Extract every line from the records below that contains the word "isomerase".

--- AVAILABLE DATA ---

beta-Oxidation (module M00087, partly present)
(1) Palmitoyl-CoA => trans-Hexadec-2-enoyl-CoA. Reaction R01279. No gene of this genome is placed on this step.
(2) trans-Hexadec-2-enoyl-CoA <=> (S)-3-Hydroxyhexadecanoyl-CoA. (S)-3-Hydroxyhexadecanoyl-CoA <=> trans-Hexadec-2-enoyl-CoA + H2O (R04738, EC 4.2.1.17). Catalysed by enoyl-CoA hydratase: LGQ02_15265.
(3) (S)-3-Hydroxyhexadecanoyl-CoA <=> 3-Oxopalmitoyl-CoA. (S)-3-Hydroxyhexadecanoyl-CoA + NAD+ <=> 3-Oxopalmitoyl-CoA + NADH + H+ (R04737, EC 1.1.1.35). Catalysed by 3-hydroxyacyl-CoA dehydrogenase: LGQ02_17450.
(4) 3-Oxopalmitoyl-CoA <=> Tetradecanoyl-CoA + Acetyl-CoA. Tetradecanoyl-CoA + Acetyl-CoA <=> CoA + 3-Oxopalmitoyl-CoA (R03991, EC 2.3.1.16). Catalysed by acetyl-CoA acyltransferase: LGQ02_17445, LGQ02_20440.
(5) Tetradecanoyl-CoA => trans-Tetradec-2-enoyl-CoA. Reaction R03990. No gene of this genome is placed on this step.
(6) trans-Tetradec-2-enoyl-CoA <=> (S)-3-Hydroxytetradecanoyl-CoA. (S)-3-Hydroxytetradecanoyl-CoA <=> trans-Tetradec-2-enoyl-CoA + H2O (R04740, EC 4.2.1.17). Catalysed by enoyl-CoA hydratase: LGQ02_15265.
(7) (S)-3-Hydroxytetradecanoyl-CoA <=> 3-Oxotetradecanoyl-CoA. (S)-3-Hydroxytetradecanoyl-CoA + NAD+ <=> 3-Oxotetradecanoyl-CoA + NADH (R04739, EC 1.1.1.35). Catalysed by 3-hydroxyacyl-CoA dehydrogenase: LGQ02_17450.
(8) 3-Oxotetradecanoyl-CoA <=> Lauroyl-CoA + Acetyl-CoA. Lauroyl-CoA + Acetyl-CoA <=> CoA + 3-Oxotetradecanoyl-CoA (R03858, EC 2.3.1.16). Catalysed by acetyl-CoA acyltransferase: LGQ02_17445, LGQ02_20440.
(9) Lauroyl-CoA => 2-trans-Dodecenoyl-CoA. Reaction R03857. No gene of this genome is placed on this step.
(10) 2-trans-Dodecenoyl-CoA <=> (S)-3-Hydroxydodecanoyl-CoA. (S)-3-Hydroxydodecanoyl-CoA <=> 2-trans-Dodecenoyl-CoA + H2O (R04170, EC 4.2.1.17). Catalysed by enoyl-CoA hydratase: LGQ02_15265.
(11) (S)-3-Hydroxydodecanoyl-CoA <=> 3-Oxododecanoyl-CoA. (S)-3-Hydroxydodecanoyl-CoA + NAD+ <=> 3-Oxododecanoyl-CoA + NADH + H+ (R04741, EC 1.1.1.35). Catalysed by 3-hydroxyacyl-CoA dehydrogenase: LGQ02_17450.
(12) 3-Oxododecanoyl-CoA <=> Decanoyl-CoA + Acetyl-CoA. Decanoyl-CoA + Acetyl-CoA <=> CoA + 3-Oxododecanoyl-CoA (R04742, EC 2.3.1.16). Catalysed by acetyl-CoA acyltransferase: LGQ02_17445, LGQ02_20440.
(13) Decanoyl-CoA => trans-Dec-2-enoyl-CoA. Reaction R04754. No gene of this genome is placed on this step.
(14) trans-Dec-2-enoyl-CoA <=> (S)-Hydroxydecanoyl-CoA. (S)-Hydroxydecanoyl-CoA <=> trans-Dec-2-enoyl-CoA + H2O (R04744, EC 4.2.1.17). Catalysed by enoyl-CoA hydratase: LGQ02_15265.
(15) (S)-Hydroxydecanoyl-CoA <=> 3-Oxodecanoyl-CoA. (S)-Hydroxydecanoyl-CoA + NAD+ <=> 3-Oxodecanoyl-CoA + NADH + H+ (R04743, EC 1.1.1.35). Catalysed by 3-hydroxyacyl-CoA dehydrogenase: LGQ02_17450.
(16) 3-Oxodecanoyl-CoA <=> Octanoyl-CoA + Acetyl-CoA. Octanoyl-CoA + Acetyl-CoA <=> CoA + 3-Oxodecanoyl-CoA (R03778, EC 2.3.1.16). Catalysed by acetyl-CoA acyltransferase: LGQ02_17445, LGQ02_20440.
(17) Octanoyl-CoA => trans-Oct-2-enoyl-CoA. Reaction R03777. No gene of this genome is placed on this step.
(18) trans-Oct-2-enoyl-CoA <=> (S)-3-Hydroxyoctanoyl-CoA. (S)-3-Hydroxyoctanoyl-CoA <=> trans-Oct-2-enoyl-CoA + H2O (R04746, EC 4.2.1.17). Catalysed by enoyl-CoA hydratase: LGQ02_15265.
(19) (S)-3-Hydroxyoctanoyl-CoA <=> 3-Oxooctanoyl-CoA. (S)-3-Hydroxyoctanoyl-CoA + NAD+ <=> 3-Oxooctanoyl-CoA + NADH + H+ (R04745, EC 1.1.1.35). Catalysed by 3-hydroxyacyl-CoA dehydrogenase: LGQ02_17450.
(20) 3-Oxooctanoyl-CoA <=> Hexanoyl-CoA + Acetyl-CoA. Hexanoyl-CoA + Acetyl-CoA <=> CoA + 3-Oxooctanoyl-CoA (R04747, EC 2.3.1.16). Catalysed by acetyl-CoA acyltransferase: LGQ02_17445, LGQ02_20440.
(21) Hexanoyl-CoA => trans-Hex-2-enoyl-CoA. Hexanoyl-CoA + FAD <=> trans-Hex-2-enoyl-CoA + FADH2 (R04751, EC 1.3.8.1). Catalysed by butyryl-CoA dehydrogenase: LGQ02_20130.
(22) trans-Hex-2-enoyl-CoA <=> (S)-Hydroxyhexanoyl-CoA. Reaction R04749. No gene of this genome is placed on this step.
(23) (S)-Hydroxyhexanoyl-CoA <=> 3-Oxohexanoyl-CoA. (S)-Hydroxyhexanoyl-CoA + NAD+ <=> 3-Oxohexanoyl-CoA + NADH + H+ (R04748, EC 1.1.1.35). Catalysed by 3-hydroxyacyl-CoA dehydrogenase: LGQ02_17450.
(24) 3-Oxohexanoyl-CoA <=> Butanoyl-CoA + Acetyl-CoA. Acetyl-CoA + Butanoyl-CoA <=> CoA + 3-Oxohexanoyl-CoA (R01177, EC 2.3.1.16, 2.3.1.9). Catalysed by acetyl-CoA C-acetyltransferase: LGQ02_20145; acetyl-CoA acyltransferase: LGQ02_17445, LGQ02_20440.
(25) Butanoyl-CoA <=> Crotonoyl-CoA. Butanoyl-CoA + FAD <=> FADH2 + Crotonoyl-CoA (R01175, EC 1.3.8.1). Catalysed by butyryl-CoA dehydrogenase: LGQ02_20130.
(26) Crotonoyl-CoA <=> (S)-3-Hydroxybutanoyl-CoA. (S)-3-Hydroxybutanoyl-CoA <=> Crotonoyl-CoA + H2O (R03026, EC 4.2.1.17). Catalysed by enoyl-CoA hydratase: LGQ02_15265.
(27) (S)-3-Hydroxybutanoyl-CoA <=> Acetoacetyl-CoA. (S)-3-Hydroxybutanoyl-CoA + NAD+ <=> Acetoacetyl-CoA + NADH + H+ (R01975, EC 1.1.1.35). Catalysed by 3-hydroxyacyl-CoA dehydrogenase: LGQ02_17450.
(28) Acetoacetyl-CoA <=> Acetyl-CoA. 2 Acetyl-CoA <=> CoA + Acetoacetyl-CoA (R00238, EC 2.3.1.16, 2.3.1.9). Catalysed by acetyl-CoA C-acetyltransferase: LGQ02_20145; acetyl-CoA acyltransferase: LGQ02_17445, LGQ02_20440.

---
--- AVAILABLE DATA ---

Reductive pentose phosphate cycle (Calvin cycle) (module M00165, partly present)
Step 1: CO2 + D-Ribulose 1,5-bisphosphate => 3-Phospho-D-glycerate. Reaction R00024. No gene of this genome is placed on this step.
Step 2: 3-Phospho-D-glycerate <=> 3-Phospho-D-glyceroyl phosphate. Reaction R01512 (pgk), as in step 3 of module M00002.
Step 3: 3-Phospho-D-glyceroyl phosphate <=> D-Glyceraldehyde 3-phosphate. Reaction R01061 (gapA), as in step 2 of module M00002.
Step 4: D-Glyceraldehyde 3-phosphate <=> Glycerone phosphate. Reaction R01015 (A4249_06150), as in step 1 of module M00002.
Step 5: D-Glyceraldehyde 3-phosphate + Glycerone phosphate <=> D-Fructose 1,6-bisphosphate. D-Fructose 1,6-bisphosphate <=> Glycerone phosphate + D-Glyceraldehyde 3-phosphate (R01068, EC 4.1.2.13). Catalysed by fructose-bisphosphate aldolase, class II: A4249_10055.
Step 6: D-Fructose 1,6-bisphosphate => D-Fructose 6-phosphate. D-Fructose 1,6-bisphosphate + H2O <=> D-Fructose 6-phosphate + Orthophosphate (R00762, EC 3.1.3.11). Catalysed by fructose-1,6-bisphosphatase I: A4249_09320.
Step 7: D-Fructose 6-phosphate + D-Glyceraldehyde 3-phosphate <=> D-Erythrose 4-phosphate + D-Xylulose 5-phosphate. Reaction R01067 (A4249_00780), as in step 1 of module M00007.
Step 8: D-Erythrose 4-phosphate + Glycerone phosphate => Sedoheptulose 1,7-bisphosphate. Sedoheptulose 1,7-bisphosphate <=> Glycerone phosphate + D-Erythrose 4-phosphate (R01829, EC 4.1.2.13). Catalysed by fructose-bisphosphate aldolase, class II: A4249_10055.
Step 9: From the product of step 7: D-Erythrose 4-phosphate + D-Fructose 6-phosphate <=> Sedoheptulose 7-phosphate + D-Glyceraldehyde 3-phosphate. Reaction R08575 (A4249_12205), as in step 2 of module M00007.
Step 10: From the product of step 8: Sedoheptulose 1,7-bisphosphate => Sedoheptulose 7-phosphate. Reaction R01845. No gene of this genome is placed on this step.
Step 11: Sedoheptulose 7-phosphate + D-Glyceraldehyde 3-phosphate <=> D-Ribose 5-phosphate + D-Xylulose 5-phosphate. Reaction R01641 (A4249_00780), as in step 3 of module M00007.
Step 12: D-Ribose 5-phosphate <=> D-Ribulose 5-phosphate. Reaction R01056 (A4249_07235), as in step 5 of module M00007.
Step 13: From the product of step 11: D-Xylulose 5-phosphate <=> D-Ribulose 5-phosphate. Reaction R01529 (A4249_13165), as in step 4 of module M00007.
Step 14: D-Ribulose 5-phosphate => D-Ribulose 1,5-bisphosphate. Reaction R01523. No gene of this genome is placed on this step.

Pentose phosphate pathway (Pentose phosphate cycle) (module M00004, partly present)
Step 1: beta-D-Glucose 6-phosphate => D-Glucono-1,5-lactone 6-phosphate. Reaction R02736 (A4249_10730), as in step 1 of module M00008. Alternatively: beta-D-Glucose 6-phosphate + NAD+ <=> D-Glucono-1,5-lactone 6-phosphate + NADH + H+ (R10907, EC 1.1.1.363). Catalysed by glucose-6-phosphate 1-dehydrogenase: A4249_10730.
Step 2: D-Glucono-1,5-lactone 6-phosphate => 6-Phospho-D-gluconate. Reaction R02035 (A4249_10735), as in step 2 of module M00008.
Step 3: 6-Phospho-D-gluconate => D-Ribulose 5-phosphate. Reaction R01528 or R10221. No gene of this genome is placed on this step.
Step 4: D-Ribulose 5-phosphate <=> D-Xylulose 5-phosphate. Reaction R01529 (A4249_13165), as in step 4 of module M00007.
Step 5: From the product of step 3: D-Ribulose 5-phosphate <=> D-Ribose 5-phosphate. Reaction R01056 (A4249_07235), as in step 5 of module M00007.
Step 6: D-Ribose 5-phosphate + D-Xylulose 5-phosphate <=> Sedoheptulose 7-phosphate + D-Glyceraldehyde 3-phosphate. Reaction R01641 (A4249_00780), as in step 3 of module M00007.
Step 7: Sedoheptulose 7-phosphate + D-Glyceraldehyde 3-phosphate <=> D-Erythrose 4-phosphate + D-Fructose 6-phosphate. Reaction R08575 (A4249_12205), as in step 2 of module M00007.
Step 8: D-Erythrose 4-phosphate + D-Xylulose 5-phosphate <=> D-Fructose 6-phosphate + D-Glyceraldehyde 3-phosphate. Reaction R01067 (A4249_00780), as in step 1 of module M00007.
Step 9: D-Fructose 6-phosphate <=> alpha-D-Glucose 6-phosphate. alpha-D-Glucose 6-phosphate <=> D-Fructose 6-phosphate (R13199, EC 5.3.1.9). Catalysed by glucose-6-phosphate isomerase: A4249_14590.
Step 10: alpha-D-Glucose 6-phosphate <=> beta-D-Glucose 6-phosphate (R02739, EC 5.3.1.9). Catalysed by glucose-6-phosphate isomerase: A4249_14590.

---
--- AVAILABLE DATA ---

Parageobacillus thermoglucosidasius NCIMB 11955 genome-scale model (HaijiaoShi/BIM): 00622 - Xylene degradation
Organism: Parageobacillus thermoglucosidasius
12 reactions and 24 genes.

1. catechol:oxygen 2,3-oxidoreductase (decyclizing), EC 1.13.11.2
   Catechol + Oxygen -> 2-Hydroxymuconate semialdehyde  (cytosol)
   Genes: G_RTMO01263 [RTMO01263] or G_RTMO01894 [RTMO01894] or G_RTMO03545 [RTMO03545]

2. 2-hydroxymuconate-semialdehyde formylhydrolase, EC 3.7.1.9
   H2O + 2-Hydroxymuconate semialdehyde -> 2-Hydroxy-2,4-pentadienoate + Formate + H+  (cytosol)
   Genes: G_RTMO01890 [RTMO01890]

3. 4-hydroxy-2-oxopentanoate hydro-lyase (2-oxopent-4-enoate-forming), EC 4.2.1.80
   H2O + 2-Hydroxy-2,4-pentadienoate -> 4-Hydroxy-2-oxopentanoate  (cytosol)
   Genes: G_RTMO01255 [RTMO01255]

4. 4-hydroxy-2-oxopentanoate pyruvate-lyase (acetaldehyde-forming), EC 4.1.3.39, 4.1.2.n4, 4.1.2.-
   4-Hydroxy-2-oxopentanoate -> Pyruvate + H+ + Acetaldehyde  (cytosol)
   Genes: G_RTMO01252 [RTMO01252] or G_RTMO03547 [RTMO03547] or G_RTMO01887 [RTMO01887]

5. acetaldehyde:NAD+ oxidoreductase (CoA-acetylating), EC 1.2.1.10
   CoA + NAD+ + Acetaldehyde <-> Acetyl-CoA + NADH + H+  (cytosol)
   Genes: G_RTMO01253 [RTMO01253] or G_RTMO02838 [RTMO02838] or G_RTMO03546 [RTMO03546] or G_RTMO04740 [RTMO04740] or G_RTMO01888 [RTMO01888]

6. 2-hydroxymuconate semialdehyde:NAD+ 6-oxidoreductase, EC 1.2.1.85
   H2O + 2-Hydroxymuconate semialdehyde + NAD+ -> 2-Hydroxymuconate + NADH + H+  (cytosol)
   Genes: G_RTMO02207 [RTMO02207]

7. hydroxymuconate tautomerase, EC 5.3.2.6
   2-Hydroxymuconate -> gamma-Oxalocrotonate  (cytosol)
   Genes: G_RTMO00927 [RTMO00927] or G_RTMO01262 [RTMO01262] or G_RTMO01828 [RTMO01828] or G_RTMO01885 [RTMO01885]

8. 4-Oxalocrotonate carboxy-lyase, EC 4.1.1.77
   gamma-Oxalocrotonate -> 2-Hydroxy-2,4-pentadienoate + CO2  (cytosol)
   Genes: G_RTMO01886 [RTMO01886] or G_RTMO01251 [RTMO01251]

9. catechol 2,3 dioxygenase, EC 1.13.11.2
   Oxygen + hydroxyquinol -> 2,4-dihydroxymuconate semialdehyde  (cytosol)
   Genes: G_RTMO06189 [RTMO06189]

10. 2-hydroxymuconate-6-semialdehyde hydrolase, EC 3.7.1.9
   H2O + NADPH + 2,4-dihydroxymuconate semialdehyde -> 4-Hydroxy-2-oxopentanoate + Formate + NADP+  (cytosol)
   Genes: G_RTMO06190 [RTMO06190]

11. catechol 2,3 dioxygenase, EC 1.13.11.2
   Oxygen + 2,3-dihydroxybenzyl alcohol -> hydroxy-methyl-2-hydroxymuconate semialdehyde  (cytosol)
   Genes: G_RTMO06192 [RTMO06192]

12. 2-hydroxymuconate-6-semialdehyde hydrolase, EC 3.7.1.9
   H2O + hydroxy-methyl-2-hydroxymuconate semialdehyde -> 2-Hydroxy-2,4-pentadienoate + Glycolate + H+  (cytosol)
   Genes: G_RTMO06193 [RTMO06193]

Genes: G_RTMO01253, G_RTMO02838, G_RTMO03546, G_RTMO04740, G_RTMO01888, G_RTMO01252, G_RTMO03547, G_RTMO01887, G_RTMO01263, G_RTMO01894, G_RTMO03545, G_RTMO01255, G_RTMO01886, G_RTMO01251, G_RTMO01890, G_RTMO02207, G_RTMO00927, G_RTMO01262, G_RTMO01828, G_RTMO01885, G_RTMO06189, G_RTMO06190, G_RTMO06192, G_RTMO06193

---

§ WORKED SOLUTION
Step 9: D-Fructose 6-phosphate <=> alpha-D-Glucose 6-phosphate. alpha-D-Glucose 6-phosphate <=> D-Fructose 6-phosphate (R13199, EC 5.3.1.9). Catalysed by glucose-6-phosphate isomerase: A4249_14590.
Step 10: alpha-D-Glucose 6-phosphate <=> beta-D-Glucose 6-phosphate (R02739, EC 5.3.1.9). Catalysed by glucose-6-phosphate isomerase: A4249_14590.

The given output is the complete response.